> **DATASET**:
-=-=-=-=-

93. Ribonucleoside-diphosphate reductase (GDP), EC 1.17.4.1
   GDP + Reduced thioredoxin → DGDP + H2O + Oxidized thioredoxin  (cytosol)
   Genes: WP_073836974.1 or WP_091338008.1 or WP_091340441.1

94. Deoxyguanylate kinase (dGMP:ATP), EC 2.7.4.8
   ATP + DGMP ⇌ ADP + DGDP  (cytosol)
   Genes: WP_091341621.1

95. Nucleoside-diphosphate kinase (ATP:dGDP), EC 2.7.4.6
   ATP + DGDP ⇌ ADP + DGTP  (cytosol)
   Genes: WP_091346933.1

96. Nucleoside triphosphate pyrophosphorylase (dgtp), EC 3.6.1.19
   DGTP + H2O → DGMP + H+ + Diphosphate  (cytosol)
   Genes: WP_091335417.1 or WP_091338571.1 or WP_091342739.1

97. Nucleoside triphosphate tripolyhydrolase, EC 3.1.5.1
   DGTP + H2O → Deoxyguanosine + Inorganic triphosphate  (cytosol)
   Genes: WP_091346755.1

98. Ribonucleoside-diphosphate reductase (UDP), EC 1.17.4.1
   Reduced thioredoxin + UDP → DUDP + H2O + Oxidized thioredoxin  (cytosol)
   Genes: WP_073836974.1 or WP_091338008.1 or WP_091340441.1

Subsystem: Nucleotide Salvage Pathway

-=-=-=-=-

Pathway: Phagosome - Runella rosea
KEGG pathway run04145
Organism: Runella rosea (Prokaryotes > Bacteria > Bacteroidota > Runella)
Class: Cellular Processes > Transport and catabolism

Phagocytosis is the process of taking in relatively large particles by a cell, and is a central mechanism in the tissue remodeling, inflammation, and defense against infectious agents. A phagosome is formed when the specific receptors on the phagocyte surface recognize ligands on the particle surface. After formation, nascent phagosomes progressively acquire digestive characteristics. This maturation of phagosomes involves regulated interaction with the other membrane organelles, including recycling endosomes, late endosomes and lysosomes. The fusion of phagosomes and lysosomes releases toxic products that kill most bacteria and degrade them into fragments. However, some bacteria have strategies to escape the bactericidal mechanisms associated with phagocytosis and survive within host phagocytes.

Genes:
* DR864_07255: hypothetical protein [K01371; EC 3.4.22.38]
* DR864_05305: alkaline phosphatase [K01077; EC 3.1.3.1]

-=-=-=-=-

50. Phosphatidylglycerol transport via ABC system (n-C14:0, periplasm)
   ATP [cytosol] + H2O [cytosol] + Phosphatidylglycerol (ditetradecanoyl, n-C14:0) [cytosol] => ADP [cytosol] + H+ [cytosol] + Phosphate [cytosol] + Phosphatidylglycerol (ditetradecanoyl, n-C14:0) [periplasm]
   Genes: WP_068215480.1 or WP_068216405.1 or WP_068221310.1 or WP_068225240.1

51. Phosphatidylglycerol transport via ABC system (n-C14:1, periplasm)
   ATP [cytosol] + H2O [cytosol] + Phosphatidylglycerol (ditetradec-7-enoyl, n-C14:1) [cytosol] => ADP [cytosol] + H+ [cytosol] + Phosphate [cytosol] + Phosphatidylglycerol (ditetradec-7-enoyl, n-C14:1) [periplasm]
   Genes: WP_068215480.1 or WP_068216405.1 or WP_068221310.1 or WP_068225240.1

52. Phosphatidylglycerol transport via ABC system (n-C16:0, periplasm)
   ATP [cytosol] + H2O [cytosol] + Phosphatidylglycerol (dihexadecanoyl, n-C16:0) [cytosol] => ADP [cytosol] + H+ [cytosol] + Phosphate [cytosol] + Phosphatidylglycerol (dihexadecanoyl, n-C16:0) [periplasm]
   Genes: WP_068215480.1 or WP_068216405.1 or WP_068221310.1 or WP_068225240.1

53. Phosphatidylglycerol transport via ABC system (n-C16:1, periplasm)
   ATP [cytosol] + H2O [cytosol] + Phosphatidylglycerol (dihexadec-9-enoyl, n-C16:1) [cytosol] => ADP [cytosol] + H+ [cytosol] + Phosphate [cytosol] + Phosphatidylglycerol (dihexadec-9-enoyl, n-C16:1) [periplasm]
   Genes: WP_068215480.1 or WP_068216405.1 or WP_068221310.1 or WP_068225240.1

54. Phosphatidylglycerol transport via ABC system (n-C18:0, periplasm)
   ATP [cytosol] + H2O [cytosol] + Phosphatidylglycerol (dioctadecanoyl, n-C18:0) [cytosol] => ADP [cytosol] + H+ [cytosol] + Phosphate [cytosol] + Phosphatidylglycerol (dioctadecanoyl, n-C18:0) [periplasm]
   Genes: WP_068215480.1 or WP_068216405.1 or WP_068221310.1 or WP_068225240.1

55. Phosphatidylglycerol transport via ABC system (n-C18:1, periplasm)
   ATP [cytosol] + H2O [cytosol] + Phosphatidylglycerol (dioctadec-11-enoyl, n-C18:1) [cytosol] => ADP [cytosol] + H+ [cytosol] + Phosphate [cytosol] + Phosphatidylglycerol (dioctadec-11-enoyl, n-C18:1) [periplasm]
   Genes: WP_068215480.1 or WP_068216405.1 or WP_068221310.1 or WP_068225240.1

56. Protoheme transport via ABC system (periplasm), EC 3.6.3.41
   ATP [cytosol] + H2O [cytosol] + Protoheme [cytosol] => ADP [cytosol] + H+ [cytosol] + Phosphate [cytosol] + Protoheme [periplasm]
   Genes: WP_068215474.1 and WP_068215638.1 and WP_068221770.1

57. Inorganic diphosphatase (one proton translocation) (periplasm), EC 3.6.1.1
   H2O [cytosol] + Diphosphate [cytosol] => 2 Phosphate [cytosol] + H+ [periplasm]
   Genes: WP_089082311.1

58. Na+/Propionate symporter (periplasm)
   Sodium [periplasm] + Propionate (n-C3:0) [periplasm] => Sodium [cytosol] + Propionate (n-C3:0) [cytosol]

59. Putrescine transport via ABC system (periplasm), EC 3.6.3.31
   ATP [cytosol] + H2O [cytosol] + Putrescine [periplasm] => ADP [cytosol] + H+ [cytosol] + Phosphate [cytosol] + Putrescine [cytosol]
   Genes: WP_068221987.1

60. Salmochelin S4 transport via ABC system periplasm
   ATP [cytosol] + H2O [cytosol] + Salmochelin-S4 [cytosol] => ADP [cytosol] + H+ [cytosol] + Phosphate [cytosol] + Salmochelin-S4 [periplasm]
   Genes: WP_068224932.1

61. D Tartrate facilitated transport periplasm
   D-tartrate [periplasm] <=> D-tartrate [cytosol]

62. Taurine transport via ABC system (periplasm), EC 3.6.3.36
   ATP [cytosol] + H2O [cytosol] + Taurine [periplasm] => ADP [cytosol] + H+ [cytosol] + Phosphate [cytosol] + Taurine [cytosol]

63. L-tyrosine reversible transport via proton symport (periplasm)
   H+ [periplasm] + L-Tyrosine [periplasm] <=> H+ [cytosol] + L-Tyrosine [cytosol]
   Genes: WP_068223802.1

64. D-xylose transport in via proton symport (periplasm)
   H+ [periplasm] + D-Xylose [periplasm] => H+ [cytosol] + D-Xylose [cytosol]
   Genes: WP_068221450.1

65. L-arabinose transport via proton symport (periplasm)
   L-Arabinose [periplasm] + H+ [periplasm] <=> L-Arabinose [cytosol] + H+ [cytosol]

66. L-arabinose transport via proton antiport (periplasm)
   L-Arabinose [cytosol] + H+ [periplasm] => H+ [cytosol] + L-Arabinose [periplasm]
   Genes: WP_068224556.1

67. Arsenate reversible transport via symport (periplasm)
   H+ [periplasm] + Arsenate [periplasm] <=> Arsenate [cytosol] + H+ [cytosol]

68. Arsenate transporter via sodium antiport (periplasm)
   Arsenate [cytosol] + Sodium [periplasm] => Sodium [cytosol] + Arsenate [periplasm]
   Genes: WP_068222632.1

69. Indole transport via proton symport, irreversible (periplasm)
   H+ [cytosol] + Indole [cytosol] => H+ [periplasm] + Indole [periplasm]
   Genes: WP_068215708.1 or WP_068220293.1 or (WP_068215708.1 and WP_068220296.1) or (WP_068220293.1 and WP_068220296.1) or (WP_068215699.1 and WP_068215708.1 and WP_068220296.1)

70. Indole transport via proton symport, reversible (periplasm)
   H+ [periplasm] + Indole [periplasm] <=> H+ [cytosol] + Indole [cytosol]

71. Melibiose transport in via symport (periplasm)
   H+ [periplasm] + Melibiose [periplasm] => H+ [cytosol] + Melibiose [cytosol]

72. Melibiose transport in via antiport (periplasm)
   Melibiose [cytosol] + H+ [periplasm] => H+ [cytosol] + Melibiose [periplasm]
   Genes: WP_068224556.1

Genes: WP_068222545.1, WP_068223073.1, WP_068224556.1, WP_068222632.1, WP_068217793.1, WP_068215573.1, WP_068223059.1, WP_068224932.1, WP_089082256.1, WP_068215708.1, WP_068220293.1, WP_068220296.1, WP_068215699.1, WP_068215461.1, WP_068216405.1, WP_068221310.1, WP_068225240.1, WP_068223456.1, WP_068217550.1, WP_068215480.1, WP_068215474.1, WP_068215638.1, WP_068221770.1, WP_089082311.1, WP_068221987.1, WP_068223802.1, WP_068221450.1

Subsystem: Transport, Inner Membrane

-=-=-=-=-

Nothing but a number is asked for: how many lines of the records contain the word "Oxidized"?

> **EXERCISE ANSWER**: 2